My friends and I shared the best playground in the history of playgrounds. We rode through the clouds and back to earth on the most gigantic slide ever. We swung into the heavens, legs pumping, hearts racing, on swings that would be outlawed today. We dangled by our knees from monkey bars, modestly crossing our arms over our chests so our shirts wouldn’t end up around our necks and we envied the boys who could just strip their shirts right off. We made sandcastle homes for garter snakes and hide-and-seeked in the billowing sails of Mrs. Harvey’s sheets drying on the line and wore dandelion jewelry. We pestered the boys into letting the girls play football with them. We peeked at the college students and imagined ourselves one day being as grown up as they seemed.
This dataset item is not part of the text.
Paper: PMC5988444
Source: Rummagene, which extracts columns of genes from supplementary tables. Genes are given as human symbols even where the study used another organism, and not in the table's order.

Column: main.nxml--Gene
Caption: and inward currents (Fig. 2). The primers used in this article are given in **Table 1**  Sequence of PCR primersSCN5ANE-NaKCNMA1KCNA4KCND2KCND3KCNH1KCNH2CACNA1CCACNA1GGAPDH
Genes (10): CACNA1G, KCNMA1, KCNA4, SCN5A, KCND2, KCNH1, KCND3, KCNH2, GAPDH, CACNA1C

It was a sweet place, sweet and safe and kind of like that village that people talk about. That village that is so important in the raising of children. I had friends and cousins close by, and a grandma who lived in town. I spent the longest, laziest summer afternoons reading about those other girls: Ann out there on her island, and Laura and Mary and their little house, and my favourite tomboy, Trixie Beldon. I learned What Katy Did Next, and I slept over at friends’ houses, and day after blissful day we recklessly sunburned ourselves at the swimming pool in town.

And I grew up.

Then we left and the world got a little bigger and when I came back in grade 11, I was a different person and the campus seemed different, too. It was home but … not. And the teachers, who had been neighbours, were … not. The familiar clothes I had worn before had been outgrown. And I watched the kids on the playground, and the slide seemed a little smaller and the swings were just swings, and the dandelions, well, they were weeds of course.

Because I was growing up.

I left again and I traveled some and went to school and did some things wrong and some things right. I became a wife and a mother, and then I came back.

I was older and the school had moved away. My old house and the school building and the student’s centre and the swings and the slide were all gone. There were remnants, though, to which I could point. The old art room had been converted into the old art teacher’s home. The Peterson’s were still there, and Miss T with them. If I tried hard and kind of squinted my eyes, I could still remember it all, but just barely.

This time I lived in town with the husband and the babies, and the church building, that place I had come to three times a week as a child and again as a young woman, became the home of my family. The children sat in my old Sunday School classrooms. Mr. Willett still led the songs and the preacher spoke from the same place, and even though many had gone, some remained. My best friend from the days of swings and slides was there, and Arbutus still prepared the communion trays each Sunday. So some things were the same, and some were different.

And this is the lesson I’ve learned, I guess. That a place is really just a place, and things change and people change. The moments pass and the children who yesterday were babies are tomorrow, parents of their own. Time does march on, and they do grow up in a blink of an eye, and you really can’t stop progress. The clichés, they hold some truth. But what I’m trying to say, I suppose, is that it is what goes on in the midst of the marching and the blinking and the progressing that matters.

Thank you, people of Western Christian College, for all of the years of trying to do what matters. And while the end of this era holds sadness, it does not hold hopelessness. Because  no matter where you are, the other end is always The Other End. And the journey is the story.